J’étais blessé, et je voulais la blesser en retour. D’une certaine façon, je l’aimais, et d’un autre côté, je la détestais à cause de son geste. C’était une sensation étrange, un mélange d’amour et de haine. Je commençais à la juger.

– Je ne te trouve pas si gentil que ça. Maintenant, je suis sûre de ne pas vouloir te voir l’an prochain à l’école, dit-elle avec colère.

– Pourquoi? Parce que je ne vais pas me tenir avec votre petit groupe de personnes plus âgées et fumer?

 

Je voulais la blesser encore plus, car elle me rejetait même si j’étais un bon garçon. Comment pouvait-elle me faire ça?

 

– Comment sais-tu que je fume?
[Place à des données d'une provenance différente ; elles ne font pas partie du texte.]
High expression (919):
DEPDC1B, PDE6B, INS, SLC16A8, BPI, TMEM52, NDST4, KRT6B, NPHP1, ROBO2, CIDEA, PBK, ACOT4, CNTLN, CD300LF, PLIN1, SLC6A19, TEX35, CYTIP, NTRK2, FGF4, IL1A, PRIM1, PTN, VSTM2B,
CXorf65, TMC2, C1orf162, B3GAT1, CNGA1, HNRNPR, LYPD5, EHF, SLITRK4, GRIA3, DPEP2, SHC4, OR10S1, CYCS, INCA1, OR4D6, ABCA12, TRIM40, ZNF286A, RAB3D, TGM6, GP6, CDC42SE1, SPIC, NEK8,
LYG2, OXTR, FABP4, ZNF407, MS4A2, CASP16P, RAPSN, STEAP3, LRR1, CIMIP4, C1orf52, TOP1, DPP4, CCDC154, TSHB, FAM91A1, KIF11, TCF15, LRRC30, INHBA, TLR2, TENM4, OR2V2, CHST9, SLC22A14,
ARHGAP45, RNF133, MFSD2B, NECTIN1, SSUH2, AURKC, MEI4, OR8D4, C4orf36, LRRC66, NOTO, ZDHHC13, TMEM181, ACTL7A, RAPGEF6, CCDC57, TXNDC17, MED22, BRPF3, ZP3, SASH3, KNG1, FAM229B, ZMYND11, MAB21L3,
KLHL31, CDCA8, S100G, UQCRQ, IL1RN, CENPE, MGME1, FBXO4, TMPRSS15, CES5A, RAB5IF, ZSCAN12, LAS1L, TRAPPC3L, ETFBKMT, OR10A2, SULT2B1, GTPBP2, MS4A13, ACP7, DCLRE1A, HNF1A, GNA14, OR10C1, OR6B1,
TFPI2, ANKRD60, IPO13, RHOF, KRTAP15-1, CIB1, SLC17A5, HTR7, MAP2K2, CRTAC1, FPR2, CHMP6, TNNT2, TRIM6, CD70, GRK4, REC114, IL20RB, CNGB3, OR13J1, EXOC3L4, SLC22A16, CIAO2A, ACVR2B, INTS2,
DOCK8, TRIP13, RALGPS1, LLPH, CPB2, OR1L6, SNX18, OR52B2, IL36B, DLX4, SPATA22, HNF4G, DLGAP4, LMLN, LCN6, GAPT, CCDC122, LSM11, NMT2, C1QTNF4, ZFP62, DRD3, A3GALT2, CCDC9B, POLB,
CABP2, EGLN3, ACOT9, OTX1, HEPACAM2, OXSM, C17orf67, SNTG2, DOK7, TADA2A, SMYD1, FIGLA, DNAJC5G, SNAPC2, CACNA1S, METTL5, DYNC1H1, VWC2L, CHST6, NAV1, PDE4A, FAM47A, CLEC10A, XKR4, DCLRE1C,
PDSS2, MYO1G, SLC60A1, KIF26A, OR1Q1, LPAR6, TRIM45, PCMTD1, NXPE4, ZNF471, SCGB3A2, BHMT2, NEU2, GPR141, MKRN2OS, HK3, KLK9, LRATD1, SLC51B, PCSK5, GZMA, HOXA6, USF3, LIN54, GLTPD2,
GNGT1, CSN3, GMPR, DPY19L1, CPA5, NEIL1, LIPT1, DCX, BOLA1, MAS1, HSF5, OR7A17, ATM, SH3TC1, PCDHA3, SLC9A9, CETN1, PCDHA9, ADAM20, FAM163B, MAGI2, IGFBP1, GSDMA, DUSP23, UBR3,
LRFN3, USP12, SPMIP9, KLHL14, CFAP77, TRIM60, RAD51C, FGF16, BRK1, PFKL, ACP3, CLIC1, SRD5A1, GABRR1, ACOT1, MTR, NLRP9, FLVCR1, FIRRM, CHSY1, TNFSF15, SLC12A1, CYP27B1, CHIC2, CRB1,
TRIML1, GNG4, PNPLA1, HEXD, YES1, CPNE8, VPS50, UXT, RAB11A, KIRREL2, SPNS3, RASA2, ADAMTS7, MCM3AP, GRAMD2A, FBXO34, CD2, TNFRSF10A, KIAA0040, EFNA4, PPP1R3C, SERPINA5, ARSI, VWA2, SIRPB1,
SLC11A1, FOSL2, GPRC5A, C5orf46, VWDE, NDRG3, YBX1, LCN10, CACNA1D, KLF11, ATRX, HOMER2, VCL, PRMT6, SOX9, GHDC, VIPR2, CYP4F2, GARIN5B, DLGAP2, PNLIPRP1, GLOD5, ADGRB1, PUS3, DOLPP1,
SPAG11B, ZBTB41, TSPAN7, BCL11A, PALM3, ZNF569, HDDC2, TBC1D21, CDK18, ALAS2, ZKSCAN5, ITGA1, COL4A4, TBC1D23, LGR6, PNRC1, RTN4, BLOC1S3, TEPSIN, ZFYVE21, NMB, PRCP, PPM1E, ZBTB39, H3C15,
RAB3GAP2, TPP2, RAC2, HAS2, TRIP6, GAPDH, PRRT4, ZNF558, PPIL4, C1orf146, CDH10, NDUFAF8, RAB44, PI4K2B, TMTC3, CIMIP5, GCNT1, SNAI3, KISS1, LARP7, BRINP2, TXN2, TMEM40, GADD45G, GRAMD1B,
OR7C1, SIGLEC1, H2AC25, SLMAP, FGF12, ZNF778, OVCH2, ANKRD1, ANGPTL4, CHRNA10, H1-3, TAS2R10, SMARCAD1, YDJC, HIVEP3, OR6K2, LIPH, GNRH1, WNT7B, POLD3, PRDM1, GKN2, QRICH2, RASL12, LOC102723899,
PTP4A1, CAMSAP2, SOX4, SNAPC5, PCLO, FBXO22, CCNA1, OR1B1, MMP21, BMP2K, PARP3, SV2B, PPFIBP1, PTGES, SLC16A5, NEUROG2, ZNF800, TBPL1, PRP4K, CAP1, IRF2BPL, OCIAD2, ZBED5, GALNTL6, CCDC80,
CNIH2, VAMP5, OXCT1, PPP1R26, ABCC12, NBEAL2, SLFN12L, SULT6B1, LRRTM4, OTOP1, LMCD1, STRA13, PIERCE2, PLEK, AP4E1, KCNV1, PUM1, SRD5A2, SAPCD2, RORC, GOLGA4, TSN, PRSS16, GXYLT2, OPCML,
CHCHD5, ACYP1, UBN1, RAD17, INAVA, FKBP15, PEBP4, FANCB, HNMT, PAK6, TOMM40, C11orf91, MED9, SIM2, ZSWIM9, ENDOU, BPIFB6, SLF2, DNAL1, PBX3, TNFRSF8, PIK3C2A, PTGR1, ZNF595, ACAD10,
ZNF148, MN1, RINT1, KRT82, CDK17, LCLAT1, AURKB, AQP7, IRAG2, IFITM5, EOMES, SLC7A7, TIGD5, PLPPR5, WWC1, SRR, NCF2, HSPBAP1, MCTP1, MAP3K1, MEIOC, GALNT7, ARHGEF7, TMEM179B, SAG,
AMBP, RHAG, TPR, METTL24, TAS2R31, NUP107, NNMT, SERPINI1, PDE6H, GORAB, SLC25A21, BPIFB4, PLAC8L1, TRA2A, PTGER2, BCDIN3D, PCDHA10, SP8, CTSE, SEMA4B, LUC7L3, CLEC12B, DPF1, LTBR, AKAP14,
DPPA2, NASP, GATC, OTOA, FZD10, ACTL6A, NDNF, MAP4K1, INSYN1, XPO5, GEN1, EMID1, MYCBP, UGT2B17, GBP3, CTNND2, TM7SF2, KANK3, PIERCE1, GLYCTK, TUBD1, C9orf43, KLC1, KIAA0513, CEP57L1,
VAMP2, C1orf185, DDR2, ATP12A, CDK11A, OSR2, AVIL, CYP2C9, LAMA3, HACE1, CRABP1, CCK, ABCB11, OSMR, AFF1, TKTL1, PGLYRP3, SPIN1, RAB23, ISM1, ASB12, NIPAL2, GPBAR1, CAPG, NCOR1,
PLP2, GDF2, CR2, OR2T6, CCDC157, UMOD, CCNYL1, COX15, C8A, DYNLT2B, RNASEL, NANOS1, ADCK1, SH3BP2, OR10V1, MDH1B, TNXB, CRPPA, BRME1, RAB19, PCDHA5, ITGAV, NPHS1, SLC34A2, CDHR1,
TRPM1, VRK1, TRPA1, PRR15L, KCNF1, NTM, MAB21L4, ARHGEF16, NDST3, RBM17, KIF2B, SORCS2, SPATA13, REPS2, MMP7, MARS2, CRLS1, ERI1, OXGR1, EID2B, PRSS23, SMIM20, GPR156, RNF7, BRWD3,
PNPLA5, DNAJB9, SYT5, HACD2, CHAC2, XPNPEP1, GLIPR2, ZFP2, SERPINB2, KCNB2, CLEC6A, HERC4, CFAP299, CLDN4, EIF4A1, KRT36, RBM5, CCL5, CYP3A7, RNF223, TAF12, DUSP2, FBXL14, ZNF513, ARK2C,
PEX5, TSLIG3B, BOLL, TTPAL, ABCC8, REM2, AK9, C1QTNF7, ABT1, DHRS9, NHLRC2, SYNPR, CCDC73, CFAP90, MED13L, NUDT7, ZNF839, ATP6V1D, KCNU1, ASB7, PSAPL1, NUP133, LGSN, SETDB2, PAN3,
DUOXA2, TLR1, GSE1, AP1M2, CD22, OTOS, TMEM231, CENPO, KBTBD12, MEIS2, CHD5, NAB1, TCP11L2, FCAMR, FAT3, MAP3K10, RASAL2, PM20D2, NCAPG2, SLC9B1, ACR, SLAIN2, FAM120C, CCDC88A, DEPDC1,
LY6G5C, CDIN1, PRPSAP1, GATA1, PSMA8, UBE2W, FAM174C, TMA7, OR52L1, MYH3, LRRC4C, GPAT2, SIPA1L1, NRROS, TMEM236, NHP2, CCDC27, ANKEF1, CDKN2A, CD164L2, SENP1, ADAM21, POLR1F, GALNT4, BTRC,
FOS, FSTL5, CYTH4, RIMS4, KRTCAP3, INVS, ZSCAN21, TNF, ASXL3, MARVELD2, CMTM2, SCML4, OOSP2, SCYL3, CD19, GAREM1, ATP1B1, CSF2RA, PDGFC, FAM171B, CFAP300, EYA3, NEGR1, SLC1A1, PLEKHA2,
HARS2, NAT8B, OR56A3, USP21, ZIC3, ZNF43, ATP10B, SFRP4, TIPE1, RNF212, PGM5, UBP1, CEP89, CSGALNACT1, CIC, COLEC10, KDM4C, SEPTIN1, UPP2, PIRT, SLC35F2, DDN, NLRP3, LBR, IL6,
ITIH1, ERICH6, OIP5, SPOP, GSTM1, HYAL3, ABCC6, CRY1, DHH, SLC38A11, FILIP1, TP63, GPR3, BMP1, PTPRJ, PHF6, SEPHS1, POLR3D, SPACA3, TNNI3K, NR2E1, TXK, GPR132, SLC13A2, S100A8,
CERS3, SCGB1A1, VGLL2, ADAD2, IL18, NR2F1, EPPIN, PCDHB5, CDH16, ABCB4, FCHO1, TFAP2E, KCNK4, PCBP3, ASB10, ALG8, CEP295, PLPP5, CPSF4L, NTNG2, NTN3, SLFNL1, TFF3, KRT1, SYCP2,
C6orf163, STK11IP, DLL1, TP53I13, SI, AGBL3, MRPL38, TMEM54, LYPLAL1, FOXA3, ST3GAL1, LRIT1, ADAM33, DLC1, ZBTB34, SNX24, DUOX1, TNFSF8, PTPRH, INTS10, GOLGA7B, DSCAML1, CCN3, RNF169, GKN1,
DCTN3, WIZ, PPP1R21, FTMT, SLC16A3, TSPEAR, CD40LG, SUPT6H, TTLL1, HUS1B, CCDC185, DNAJB11, METTL27, TCEANC, IGSF3, CD177, HOXC12, TMEM253, TMEM151A, DMRT1, MYH13, NINJ2, PLCH1, ZNF202, SRGAP3,
ANKRD10, TNPO1, SNX10, THBD, SELENOV, ARL14, GNAI1, CLEC7A, TMEM107, SYCE3, ACSS3, WDR48, LOC152586, CD300LD, SLC30A1, DUSP7, LCN2, FOSB, SAMD4B, TAFA3, ADAM2, ABCG8, ALDH9A1, ART1, SORL1,
MYOT, HAS1, ZDHHC11, LDLRAD4, BAMBI, INTS14, MALL, CPVL, WDR25, B3GNT3, MCL1, SH3RF1, SNW1, HERC3, MTFP1, ZNF469, FCN1, PATE2, FAAP100
Organism: Homo sapiens
Source: DSigDB
Evidence: approved drug, ChEMBL activity

Targets (3):
- BAZ2B (bromodomain adjacent to zinc finger domain 2B): Potency 39810.7 nM
- DRD1 (dopamine receptor D1): Potency 8912.5 nM
- KDM4E (lysine demethylase 4E): Potency 25118.9 nM

Compound: carvedilol
# negative regulation of hippocampal neuron apoptotic process (GO:0110091)

Organism: Homo sapiens
Source: miEAA, GO Annotations indirect mature

microRNAs (11):
- hsa-miR-2681-3p
- hsa-miR-27b-3p
- hsa-miR-296-3p
- hsa-miR-3688-3p
- hsa-miR-4292
- hsa-miR-4308
- hsa-miR-490-5p
- hsa-miR-5093
- hsa-miR-605-5p
- hsa-miR-6791-5p
- hsa-miR-7152-3p
# positive regulation of Toll signaling pathway

Organism: Homo sapiens
Source: Gene Ontology annotations
Aspect: biological process
Evidence codes: IGI genetic interaction

Any process that activates or increases the frequency, rate or extent of the Tl signaling pathway.

Genes annotated directly (1):
- APP (amyloid beta precursor protein): involved in, IGI with TLR4, CD36, TLR6 PMID:20037584

Identifier: GO:0045752
Synonyms: positive regulation of Tl signaling pathway; positive regulation of Tl signalling pathway; up regulation of Toll signaling pathway; up-regulation of Toll signaling pathway; upregulation of Toll signaling pathway
Parent terms: is a regulation of Toll signaling pathway; is a positive regulation of signal transduction
Regulates: positively regulates Toll signaling pathway
microRNA set: leukocyte homeostasis
Species: Mus musculus
Database: miEAA, miRPathDB GO Biological process mature

microRNAs (3):
mmu-miR-344c-3p, mmu-miR-344-3p, mmu-miR-1843a-3p
Organism: Homo sapiens
Source: Probes & Drugs

Targets (14):
- CNR1 (cannabinoid receptor 1): biochemical pActivity 7.97; cellular pActivity 8.18
- CNR2 (cannabinoid receptor 2): biochemical pActivity 8.52
- DRD5 (dopamine receptor D5): biochemical pActivity 6.15
- GPR119 (G protein-coupled receptor 119): cellular pActivity 5.5
- GPR183 (G protein-coupled receptor 183): cellular pActivity 5.45
- GPR35 (G protein-coupled receptor 35): cellular pActivity 5.27
- HTR2A (5-hydroxytryptamine receptor 2A): biochemical pActivity 5.58
- HTR2B (5-hydroxytryptamine receptor 2B): biochemical pActivity 6.22
- HTR2C (5-hydroxytryptamine receptor 2C): biochemical pActivity 6.5
- OPRK1 (opioid receptor kappa 1): biochemical pActivity 6.3
- OPRM1 (opioid receptor mu 1): biochemical pActivity 5.5
- SLC6A2 (solute carrier family 6 member 2): biochemical pActivity 5.6
- SLC6A3 (solute carrier family 6 member 3): biochemical pActivity 5.46
- TMEM97 (transmembrane protein 97): biochemical pActivity 6.29

Compound: TC-C 14G
Niemann-Pick disease
Homo sapiens, Enrichr library Rare Diseases AutoRIF ARCHS4 Predictions

Set type: genes associated with a disease
Resource: https://amp.pharm.mssm.edu/geneshot/

Genes (200):
ABCD1, ABHD12, ABR, ACP2, ACP5, ACSL1, AMDHD2, AMPD3, ANXA11, AP1B1, APH1A, APLP2, APOC1, APOE, ARAP1, ARHGAP31, ARHGEF10L, ARHGEF11, ARHGEF2, ARL8A, ATRN, B4GALT5, BCL3, C1QA, C1QC,
C3AR1, CAPG, CCR1, CCR5, CCRL2, CD14, CD163, CD68, CD81, CEBPB, CHMP4B, CLCN7, CLPTM1, CMKLR1, CREG1, CSF1R, CTSA, CTSB, CTSD, CTSH, CTSL, CTSZ, CXCL16, CYBB, CYFIP1,
CYP27A1, EHD1, EMILIN2, ENG, FAM20C, FCGRT, FLII, FLVCR2, FOLR2, FPR3, FTH1, FTL, FUCA1, FURIN, GAA, GAK, GM2A, GNAI2, GNS, GPR84, GRINA, GRN, HEXB, HMOX1, HS1BP3,
ICAM1, IER3, IFI30, IFNGR2, IGF2R, IL13RA1, INF2, ISY1-RAB43, KIAA0930, LAMP1, LASP1, LGMN, LHFPL2, LILRB2, LILRB4, LRP1, MAFG, MAN2B1, MAPKAPK2, METRNL, MGAT1, MINK1, MMP14, MMP19, MMP9,
MOGS, MSC, MYO9B, NAGLU, NECTIN2, NFKB2, NINJ1, NPC2, NPL, NR1H3, NUCB1, OGFR, OSCAR, OSGIN1, P4HB, PACSIN2, PDXK, PFKFB3, PI4K2A, PIK3R5, PILRA, PKD2L1, PLA2G7, PLAUR, PLD3,
PLEKHM2, PLEKHO2, PLXNB2, PLXND1, PNPLA6, POR, PPARD, PPIF, PSAP, PXDC1, RAB20, RAB35, RAB5C, RAB7B, RAPGEF1, RASSF4, RELB, RNASE1, RNF19B, RNH1, RP11-295K3.1, RXRA, SBNO2, SDF4, SEC61A1,
SIGLEC1, SIGLEC9, SIRPA, SLC15A3, SLC16A3, SLC39A7, SLC49A3, SLC4A2, SLCO2B1, SPHK1, SPSB1, SQOR, SQSTM1, SRC, SRXN1, STAB1, STK40, TAOK2, TBC1D2, TCIRG1, TFE3, TGOLN2, TICAM1, TLN1, TMBIM1,
TMEM127, TMEM51, TMEM63B, TNFRSF1B, TNIP1, TNS3, TOM1, TPCN1, TPD52L2, TPP1, TREM2, TRIM25, TRIP10, TSPAN4, TTYH3, TYMP, UNC93B1, UPF1, USF2, VAC14, VSIG4, WDR1, WDR81, ZC3H12A, ZDHHC5
negative regulation of endodermal cell fate specification
Danio rerio, Gene Ontology annotations

Any process that restricts, stops or prevents a cell from specifying into an endoderm cell.

Identifier: GO:0042664
Synonyms: down regulation of endodermal cell fate specification; down-regulation of endodermal cell fate specification; downregulation of endodermal cell fate specification; negative regulation of endoderm cell fate specification; suppression of endoderm cell fate; suppression of endodermal cell fate
Parent terms: is a negative regulation of cell fate specification; is a regulation of endodermal cell fate specification; is a negative regulation of endodermal cell differentiation
Regulates: negatively regulates endodermal cell fate specification
Aspect: biological process
Evidence codes: IDA direct assay; IEA electronic annotation; IGI genetic interaction

Genes annotated directly (5):
- nog1 (noggin 1): acts upstream of or within, IGI with ZFIN:ZDB-MRPHLNO-050714-1, ZFIN:ZDB-MRPHLNO-060328-4, ZFIN:ZDB-MRPHLNO-060731-3 PMID:16672336
- fgf17 (fibroblast growth factor 17): acts upstream of or within, IGI with nog1, ZFIN:ZDB-MRPHLNO-050714-1, ZFIN:ZDB-MRPHLNO-060328-4, ZFIN:ZDB-MRPHLNO-060731-3 PMID:16672336; IGI with ZFIN:ZDB-MRPHLNO-050714-1, ZFIN:ZDB-MRPHLNO-060328-4, ZFIN:ZDB-MRPHLNO-060731-3 PMID:16672336 | involved in, IEA
- fgfr1a (fibroblast growth factor receptor 1a): acts upstream of or within, IGI with acvr1ba PMID:16672336
- fgf8a (fibroblast growth factor 8a): acts upstream of or within, IDA PMID:16672336; IGI with sox32 PMID:16672336; IGI with nog1, ZFIN:ZDB-MRPHLNO-050714-1, ZFIN:ZDB-MRPHLNO-060328-4, ZFIN:ZDB-MRPHLNO-060731-3 PMID:16672336; IGI with ZFIN:ZDB-MRPHLNO-050714-1, ZFIN:ZDB-MRPHLNO-060328-4, ZFIN:ZDB-MRPHLNO-060731-3 PMID:16672336 | involved in, IEA
- fgf8b (fibroblast growth factor 8b): involved in, IEA
- SLC41A1: (cell type enhanced, 351.3 nCPM)
- PSD3: (cell type enhanced, 1236.3 nCPM)
- S100G (S100 calcium binding protein G): (cell type enhanced, 3.4 nCPM)
- DND1: (cell type enhanced, 10.8 nCPM)
- ENSG00000283761: (cell type enhanced, 17.9 nCPM)
- PSD: (cell type enhanced, 108.4 nCPM)
- ENSG00000286235: (cell type enhanced, 4.3 nCPM)
- MYADML2: (cell type enriched, 33.5 nCPM)
- CEMP1: (cell type enhanced, 9.1 nCPM)
- TSTD3P: (cell type enhanced, 461.0 nCPM)
- ZBED5: (cell type enhanced, 243.8 nCPM)
- ZNF814: (cell type enhanced, 211.3 nCPM)
- CCDC192: (cell type enhanced, 93.7 nCPM)
- PDLIM5: (cell type enhanced, 2747.2 nCPM)
- SPATA1: (cell type enhanced, 250.7 nCPM)
- ZCWPW2: (cell type enhanced, 77.8 nCPM)
- AL161785.2: (cell type enhanced, 21.1 nCPM)
- SLC4A3: (group enriched, 124.8 nCPM)
- GATA4: (cell type enhanced, 18.3 nCPM)
- PPP1R17: (group enriched, 48.5 nCPM)
- HVCN1: (cell type enhanced, 105.0 nCPM)
- NMUR2: (cell type enhanced, 21.6 nCPM)
- PHACTR1: (cell type enhanced, 1321.1 nCPM)
- MICAL3: (cell type enhanced, 429.5 nCPM)
- SYN3: (cell type enhanced, 977.1 nCPM)
- DTWD2: (cell type enhanced, 214.0 nCPM)
- CENPN: (cell type enhanced, 58.6 nCPM)
- NPR3: (cell type enhanced, 73.6 nCPM)
- SEL1L2: (cell type enhanced, 118.2 nCPM)
- KCNMB3: (cell type enhanced, 18.9 nCPM)
- ZNF418: (cell type enhanced, 22.2 nCPM)
- GRXCR2 (glutaredoxin and cysteine rich domain containing 2): (cell type enriched, 150.6 nCPM)
- ADRA1A: (cell type enhanced, 204.8 nCPM)
- CYP3A7-CYP3A51P: (group enriched, 11.1 nCPM)
- REPIN1: (group enriched, 2.7 nCPM)
- PPFIBP1: (cell type enhanced, 560.6 nCPM)
- YARS2: (cell type enhanced, 115.7 nCPM)
- NLRC3: (cell type enhanced, 96.9 nCPM)
- RBM4B: (cell type enhanced, 166.1 nCPM)
- ME3: (cell type enhanced, 202.1 nCPM)
- CUL4B (cullin 4B): (cell type enhanced, 144.1 nCPM)
- ZNF585B: (cell type enhanced, 14.8 nCPM)
- ZNF584: (cell type enhanced, 53.7 nCPM)
- CPHXL: (cell type enhanced, 10.3 nCPM)
- RAD52: (cell type enhanced, 113.9 nCPM)
- BTBD18: (cell type enhanced, 46.6 nCPM)
- C1QTNF8: (cell type enhanced, 4.7 nCPM)
- TMEM182 (transmembrane protein 182): (cell type enhanced, 239.2 nCPM)
- MYO18B: (group enriched, 732.2 nCPM)
- JAM2: (cell type enhanced, 93.0 nCPM)
- WDPCP: (cell type enhanced, 2295.1 nCPM)
- ENSG00000285655: (cell type enhanced, 17.1 nCPM)
- C4orf51: (cell type enhanced, 71.4 nCPM)
- DNAH3 (dynein axonemal heavy chain 3): (cell type enhanced, 96.6 nCPM)
- MTHFD1: (cell type enhanced, 151.7 nCPM)
- SACS: (cell type enhanced, 472.3 nCPM)
- MAST4: (cell type enhanced, 1832.6 nCPM)
- TRAK2: (cell type enhanced, 306.7 nCPM)
- ART4: (cell type enhanced, 26.5 nCPM)
- LRRC37A: (cell type enhanced, 28.4 nCPM)
- LACC1: (group enriched, 64.0 nCPM)
- DSC1: (group enriched, 44.7 nCPM)
- FBXO40: (group enriched, 428.3 nCPM)
- FMO5: (cell type enhanced, 237.9 nCPM)
- FRMD7: (cell type enhanced, 1.6 nCPM)
- ZNF225: (cell type enhanced, 39.4 nCPM)
Organism: Homo sapiens
Source: DisGeNET, all sources
Class: Congenital Abnormality

Score 0.1 to 0.3 (97):
TGFBR1, TGFBR2, BIN1, ATP6V1B2, BGN, BMP4, CDC6, CDH11, COL4A1, DAG1, DDX3X, DHCR24, EDN1, EYA1, FKTN, FGF14, FGFR2, GLI3, GNAI3, HYAL1, IRF6, KCNH1, SMAD3, SMAD4, ORC1,
ORC4, PGM1, PLCB4, RPL5, RYR1, SHH, SIX1, SIX3, SMS, SON, TBX1, TBCE, TTN, UBB, ARID1A, CDC45, TP63, LARGE1, RECQL4, PIGL, SKIC3, EIF4A3, PTDSS1, AMMECR1, ALG3,
SPEG, RXYLT1, POMT1, SRCAP, TXNL4A, B4GAT1, B4GALT7, SMCHD1, SPECC1L, HAAO, KAT6B, ORC6, TCTN3, PHGDH, PGAP2, POMT2, PSAT1, TBX22, GMNN, BCOR, SETD5, POMGNT1, PIGV, GRHL3, PIEZO2,
NSD1, FTO, FKRP, TMEM231, CDT1, DDX59, POMK, PIGO, POMGNT2, PIGY, SELENOI, SLC39A13, PGAP3, TBCK, AMER1, B3GALNT2, HYLS1, STAC3, PIGW, KIF7, CRPPA, RNU4ATAC

Disease: Bifid uvula
UMLS: C4551488
Organism: Homo sapiens
Source: GenCC gene-disease validity submissions

Genes (2):
- TGM3 (transglutaminase 3): supportive (autosomal recessive, Orphanet) PMID:27866708
- PADI3 (peptidyl arginine deiminase 3): supportive (autosomal recessive, Orphanet) PMID:27866708

Disease: uncombable hair syndrome
Identifier: MONDO:0008621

Tout à l’heure, tu m’as dit que tu ne m’avais jamais vue à l’école.

– C’est l’étrange dragon de tout à l’heure qui a reniflé l’odeur dans tes magnifiques cheveux.

 

Oups! Est-ce que je venais de lui faire un compliment? Cette fille avait définitivement réussi à briser tous les circuits nerveux de mon cerveau.

– Tu as senti mes cheveux? Je pensais que tu essayais de cracher du feu avec ton souffle, dit-elle d’une voix douce et calme afin d’essayer de m’amadouer à nouveau.

– Oui! Excuse-moi, je voulais vraiment sentir tes cheveux. Je te trouve de mon goût… OK! Mais… j’aime aussi le lac. J’adore la nature entière, et j’aime prendre soin de mon corps. Voilà pourquoi je ne fume pas. J’espère que tu pourras arrêter un jour. Pourquoi n’allons-nous pas chercher le papier que tu as jeté dans l’eau?... Et si tu veux, oublions cette histoire.

 

Je ne voulais pas perdre ce merveilleux sourire.

 

– Oui, c’est vrai! Je m’excuse. Tu es un bon gars. Je ne suis pas toujours entourée de bonnes personnes et ça commence à se refléter sur mon comportement, s’excusa-t-elle.

– J’aimerais aller à ton anniversaire, lui dis-je tout en essayant de repêcher

l’emballage doré dans l’eau sale.

 

Avec un long bâton, je fus capable d’atteindre le papier. Quand il fut suffisamment proche de moi, je m’étirai pour aller le chercher. Il était encore loin et, quand j’y arrivai, je mis tout mon poids vers l’avant, si bien que mon pied commença à glisser. Je tombai dans l’eau toute sale, et je sentis ma tête frapper une pierre. Au moment de l’impact, j’eus l’impression d’entendre quelqu’un grogner. Le son se fit écho dans ma tête, me rendant confus, étourdi et somnolent.